At the hearing, the agency requested data to further assess the risks and benefits of listed products. Denver’s rocky mountain drugs and drug center toxicologist Edward Krenzelok said that during the period of 2006 to 2013, nearly 80000 times and regional poison control center call homeopathy, affects 98% of caller reported no or mild. Most of the calls – 92% – involve children under the age of six.
This relatively clean safety record is the talk point of several homeopathic proponents. Raby of Chicago, Illinois institute of general medical pediatrician Robert Dumont praised homeopathy “are very versatile in many medical problems,” assured the panel, and he was not worried about the adverse effects of other drugs, because he often suggested that under the concentration, “where there is no any interaction.”
But others believe that real public health risks arise when uninformed consumers decide to use homeopathic products instead of proven drugs. Charlottesville, professor of medicine at the university of Virginia and familial Mediterranean fever foundation chairman Janine Jagger describes the over-the-counter homeopathy, will be the same active ingredient as a rare hereditary inflammatory disease of prescription drugs.

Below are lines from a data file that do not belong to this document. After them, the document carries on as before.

2-Polyprenyl-6-methoxy-1,4-benzoquinone <=> 2-Polyprenyl-3-methyl-6-methoxy-1,4-benzoquinone. 2-Polyprenyl-6-methoxy-1,4-benzoquinone + S-Adenosyl-L-methionine <=> 2-Polyprenyl-3-methyl-6-methoxy-1,4-benzoquinone + S-Adenosyl-L-homocysteine (R08774). Catalysed by demethylmenaquinone methyltransferase / 2-methoxy-6-polyprenyl-1,4-benzoquinol methylase: HUT16_20765.
D-Fructose 6-phosphate <=> D-Fructose 1,6-bisphosphate. ATP + D-Fructose 6-phosphate <=> ADP + D-Fructose 1,6-bisphosphate (R00756, EC 2.7.1.11). Catalysed by ATP-dependent phosphofructokinase / diphosphate-dependent phosphofructokinase: HUT16_03440.
D-Glyceraldehyde 3-phosphate + D-Fructose 6-phosphate <=> D-Erythrose 4-phosphate + D-Xylulose 5-phosphate. D-Fructose 6-phosphate + D-Glyceraldehyde 3-phosphate <=> D-Erythrose 4-phosphate + D-Xylulose 5-phosphate (R01067, EC 2.2.1.1). Catalysed by transketolase: HUT16_25860, HUT16_36700.
D-Glyceraldehyde 3-phosphate + Sedoheptulose 7-phosphate <=> D-Xylulose 5-phosphate + D-Ribose 5-phosphate. Sedoheptulose 7-phosphate + D-Glyceraldehyde 3-phosphate <=> D-Ribose 5-phosphate + D-Xylulose 5-phosphate (R01641, EC 2.2.1.1). Catalysed by transketolase: HUT16_25860, HUT16_36700.
D-Glyceraldehyde 3-phosphate + Sedoheptulose 7-phosphate <=> D-Erythrose 4-phosphate + D-Fructose 6-phosphate. Sedoheptulose 7-phosphate + D-Glyceraldehyde 3-phosphate <=> D-Erythrose 4-phosphate + D-Fructose 6-phosphate (R08575, EC 2.2.1.2). Catalysed by transaldolase: tal (HUT16_25855).
D-Fructose 6-phosphate <=> D-Fructose 1,6-bisphosphate. D-Fructose 1,6-bisphosphate + H2O <=> D-Fructose 6-phosphate + Orthophosphate (R00762, EC 3.1.3.11). Catalysed by fructose-1,6-bisphosphatase II: glpX (HUT16_21910).
D-Fructose 6-phosphate <=> D-Fructose 1,6-bisphosphate. Diphosphate + D-Fructose 6-phosphate <=> Orthophosphate + D-Fructose 1,6-bisphosphate (R00764, EC 2.7.1.90). Catalysed by ATP-dependent phosphofructokinase / diphosphate-dependent phosphofructokinase: HUT16_03440.
2-Oxoadipate <=> Glutaryl-CoA. 2-Oxoadipate + CoA + NAD+ <=> Glutaryl-CoA + CO2 + NADH + H+ (R01933, EC 1.2.1.-). Catalysed by dihydrolipoyl dehydrogenase: lpdA.
Glutaryl-CoA <=> Crotonoyl-CoA. Glutaryl-CoA + Electron-transferring flavoprotein <=> Crotonoyl-CoA + Reduced electron-transferring flavoprotein + CO2 (R02488, EC 1.3.8.6). Catalysed by glutaryl-CoA dehydrogenase: HUT16_29275.
Indole <=> L-Tryptophan. L-Serine + Indole <=> L-Tryptophan + H2O (R00674, EC 4.2.1.20). Catalysed by tryptophan synthase beta chain: trpB.
Urea <=> Urea-1-carboxylate. ATP + Urea + HCO3- <=> ADP + Orthophosphate + Urea-1-carboxylate (R00774, EC 6.3.4.6). Catalysed by urea/guanidine carboxylase: uca (HUT16_32585).
Urea-1-carboxylate <=> CO2. Urea-1-carboxylate + H2O <=> 2 CO2 + 2 Ammonia (R00005, EC 3.5.1.54). Catalysed by allophanate hydrolase: atzF (HUT16_32580).
L-Arginine <=> L-Citrulline. L-Arginine + H2O <=> L-Citrulline + Ammonia (R00552, EC 3.5.3.6). Catalysed by arginine deiminase: HUT16_19510.
Propanoyl-CoA <=> (S)-Methylmalonyl-CoA. ATP + Propanoyl-CoA + HCO3- <=> ADP + Orthophosphate + (S)-Methylmalonyl-CoA (R01859, EC 6.4.1.3). Catalysed by acetyl-CoA/propionyl-CoA/long-chain acyl-CoA carboxylase, biotin carboxylase, biotin carboxyl carrier protein: HUT16_12925.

She says patients who think the highly diluted substance is comparable to prescription drugs can suffer serious injuries. “I have to explain this to patients over and over… And there are cases where I will never have a chance to explain that, “she said. “I hope to get help from the FDA.”

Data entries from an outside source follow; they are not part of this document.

Path2Models BMID000000142418: Arginine and proline metabolism
Organism: Helicobacter cetorum (strain ATCC BAA-540 / MIT 99-5656)
27 reactions and 15 genes.
The model assigns no subsystems; reactions are grouped by the KEGG pathway of their KEGG reaction. Arrows are two-way because the pipeline did not curate directions.

- H(+) + L-glutamine zwitterion + ADP + phosphate ⇌ NH4(+) + ATP + L-glutamate in the intracellular. L-Glutamate:ammonia ligase (ADP-forming) (EC 6.3.1.2), encoded by HCD_05475. KEGG R00253.
- H2O + NADP(+) + L-glutamate ⇌ H(+) + NH4(+) + 2-oxoglutarate + NADPH in the intracellular. L-Glutamate:NADP+ oxidoreductase (deaminating) (EC 1.4.1.13, 1.4.1.2, 1.4.1.3, 1.4.1.4), encoded by HCD_08245 or HCD_05245. KEGG R00248.
- 2-oxoglutarate + 4-hydroxy-L-glutamate(1-) ⇌ L-glutamate + D-4-hydroxy-2-oxoglutarate in the intracellular. L-erythro-4-hydroxyglutamate:2-oxoglutarate aminotransferase (EC 2.6.1.1, 2.6.1.23), encoded by HCD_05245. KEGG R05052.
- pyruvate + glyoxylate ⇌ D-4-hydroxy-2-oxoglutarate in the intracellular. D-4-Hydroxy-2-oxoglutarate glyoxylate-lyase (EC 4.1.1.3, 4.1.2.14, 4.1.3.16), encoded by HCD_08440. KEGG R00471.
- 4-hydroxy-L-glutamate(1-) + oxaloacetate ⇌ D-4-hydroxy-2-oxoglutarate + D-aspartate(1-) in the intracellular. D-Aspartate:2-oxoglutarate aminotransferase (EC 2.6.1.21), encoded by HCD_05245. KEGG R05053.
- 2 H2O + (S)-1-pyrroline-5-carboxylate + NAD(+) ⇌ H(+) + NADH(2-) + L-glutamate in the intracellular. (S)-1-pyrroline-5-carboxylate:NAD+ oxidoreductase (EC 1.5.1.-, 1.5.1.12), encoded by HCD_03630. KEGG R00707.
- 2 H2O + (S)-1-pyrroline-5-carboxylate + NADP(+) ⇌ H(+) + NADPH + L-glutamate in the intracellular. (S)-1-pyrroline-5-carboxylate:NADP+ oxidoreductase (EC 1.5.1.12), encoded by HCD_03630. KEGG R00708.
- H2O + L-glutamic 5-semialdehyde zwitterion + NAD(+) ⇌ 2 H(+) + NADH(2-) + L-glutamate in the intracellular. L-Glutamate 5-semialdehyde:NAD+ oxidoreductase (EC 1.5.1.12), encoded by HCD_03630. KEGG R00245.
- H2O + NAD(+) + L-glutamate ⇌ H(+) + NADH(2-) + NH4(+) + 2-oxoglutarate in the intracellular. L-glutamate:NAD+ oxidoreductase (deaminating) (EC 1.4.1.2, 1.4.1.3, 1.4.1.4), encoded by HCD_08245 or HCD_05245. KEGG R00243.
- H(+) + H(+) + NADH(2-) + (S)-1-pyrroline-5-carboxylate ⇌ L-proline + NAD(+) in the intracellular. L-Proline:NAD+ 5-oxidoreductase (EC 1.5.1.2, 1.5.99.8), encoded by HCD_07830 or HCD_03630. KEGG R01248.
- H(+) + H(+) + NADH(2-) + 1-pyrroline-3-hydroxy-5-carboxylate ⇌ NAD(+) + trans-4-hydroxy-L-proline zwitterion in the intracellular. trans-4-Hydroxy-L-proline:NAD+ 5-oxidoreductase (EC 1.5.1.12, 1.5.1.2), encoded by HCD_07830. KEGG R03291.
- H(+) + H(+) + NADPH + 1-pyrroline-3-hydroxy-5-carboxylate ⇌ NADP(+) + trans-4-hydroxy-L-proline zwitterion in the intracellular. trans-4-Hydroxy-L-proline:NADP+ 5-oxidoreductase (EC 1.5.1.12, 1.5.1.2), encoded by HCD_07830. KEGG R03293.
- H(+) + FADH2 + 1-pyrroline-3-hydroxy-5-carboxylate ⇌ trans-4-hydroxy-L-proline zwitterion + FAD in the intracellular. trans-4-Hydroxy-L-proline:(acceptor) oxidoreductase (EC 1.5.-.-, 1.5.1.12, 1.5.99.8), encoded by HCD_07830. KEGG R03295.
- 2 H(+) + (S)-1-pyrroline-5-carboxylate + NADPH ⇌ L-proline + NADP(+) in the intracellular. L-Proline:NADP+ 5-oxidoreductase (EC 1.5.1.2), encoded by HCD_07830 or HCD_03630. KEGG R01251.
- 2 H2O + NADP(+) + 1-pyrroline-3-hydroxy-5-carboxylate ⇌ H(+) + 4-hydroxy-L-glutamate(1-) + NADPH in the intracellular. L-1-Pyrroline-3-hydroxy-5-carboxylate:NADP+ oxidoreductase (EC 1.5.1.12), encoded by HCD_03630. KEGG R04445.
- 2 H2O + NAD(+) + 1-pyrroline-3-hydroxy-5-carboxylate ⇌ H(+) + NADH(2-) + 4-hydroxy-L-glutamate(1-) in the intracellular. L-1-Pyrroline-3-hydroxy-5-carboxylate:NAD+ oxidoreductase (EC 1.5.1.-, 1.5.1.12), encoded by HCD_03630. KEGG R04444.
- H2O + L-4-hydroxyglutamate semialdehyde + NAD(+) ⇌ 2 H(+) + NADH(2-) + 4-hydroxy-L-glutamate(1-) in the intracellular. L-erythro-4-Hydroxyglutamate:NAD+ oxidoreductase (EC 1.5.1.12, 1.5.99.8), encoded by HCD_03630. KEGG R05051.
- H(+) + AH2 + (S)-1-pyrroline-5-carboxylate ⇌ L-proline + an oxidized electron acceptor in the intracellular. L-proline:(acceptor) oxidoreductase (EC 1.5.99.8), encoded by HCD_03630 or HCD_07830. KEGG R01253.
- 2 H(+) + urea + H2O ⇌ CO(2) + 2 NH4(+) in the intracellular. Urea amidohydrolase (EC 3.5.1.5), encoded by HCD_02705 or HCD_02710 or HCD_03580 or HCD_03585. KEGG R00131.
- H(+) + L-argininium(1+) ⇌ CO(2) + agmatinium(2+) in the intracellular. L-arginine carboxy-lyase (agmatine-forming) (EC 4.1.1.19), encoded by HCD_07220. KEGG R00566.
- 2 H(+) + N-carbamoylputrescinium(1+) + H2O ⇌ putrescine + CO(2) + NH4(+) in the intracellular. N-Carbamoylputrescine amidohydrolase (EC 3.5.1.53), encoded by HCD_06880. KEGG R01152.
- H(+) + carboxyspermidine ⇌ spermidine(3+) + CO(2) in the intracellular. carboxyspermidine carboxy-lyase (spermidine-forming) (EC 4.1.1.-, 4.1.1.96), encoded by HCD_00165. KEGG R09081.
- H(+) + carboxynorspermidine ⇌ CO(2) + bis(3-azaniumylpropyl)azanium in the intracellular. carboxynorspermidine carboxy-lyase (norspermidine-forming) (EC 4.1.1.-, 4.1.1.96), encoded by HCD_00165. KEGG R09082.
- H(+) + spermidine(3+) + 5'-S-methyl-5'-thioadenosine ⇌ putrescine + S-adenosylmethioninaminium in the intracellular. S-adenosylmethioninamine:putrescine 3-aminopropyltransferase (EC 2.5.1.16), encoded by HCD_01615. KEGG R01920.
- H(+) + 5'-S-methyl-5'-thioadenosine + spermine(4+) ⇌ spermidine(3+) + S-adenosylmethioninaminium in the intracellular. S-adenosylmethioninamine:spermidine 3-aminopropyltransferase (EC 2.5.1.16, 2.5.1.22), encoded by HCD_01615. KEGG R02869.
- H2O + L-glutamine zwitterion ⇌ NH4(+) + L-glutamate in the intracellular. L-Glutamine amidohydrolase (EC 1.4.1.13, 1.4.7.1, 3.5.1.2, 3.5.1.38, 4.3.3.6, 6.3.5.4, 6.3.5.5), encoded by HCD_05475. KEGG R00256.
- H2O + L-argininium(1+) ⇌ L-ornithinium(1+) + urea in the intracellular. L-Arginine amidinohydrolase (EC 3.5.3.1), encoded by HCD_04765. KEGG R00551.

What changes the FDA will consider, if any, is unclear. The FDA’s Schnedar is careful not to suggest that it plans to tighten its rules. “There is no preconceived choice on the table,” she said.
Several speakers proposed De Dora argue that the FDA should make homeopathic products and enjoy the same pre-market approval process as much as other drugs – for regulators and manufacturers is a costly proposition. Others, including Georgetown university in Washington, dc, Adriane Fugh – Berman, suggested that the FDA to clarify the product label at least – for example, the concentration of the ingredients listed, in mg, rather than diluted with instrument.
Fugh-berman suspects that the prevalence of homeopathies may eventually inspire the FDA to draft new regulations, after decades of largely unhanded policy. “There are a few people in history who ignore homeopathy because they think it will die,” she said. “it keeps coming back.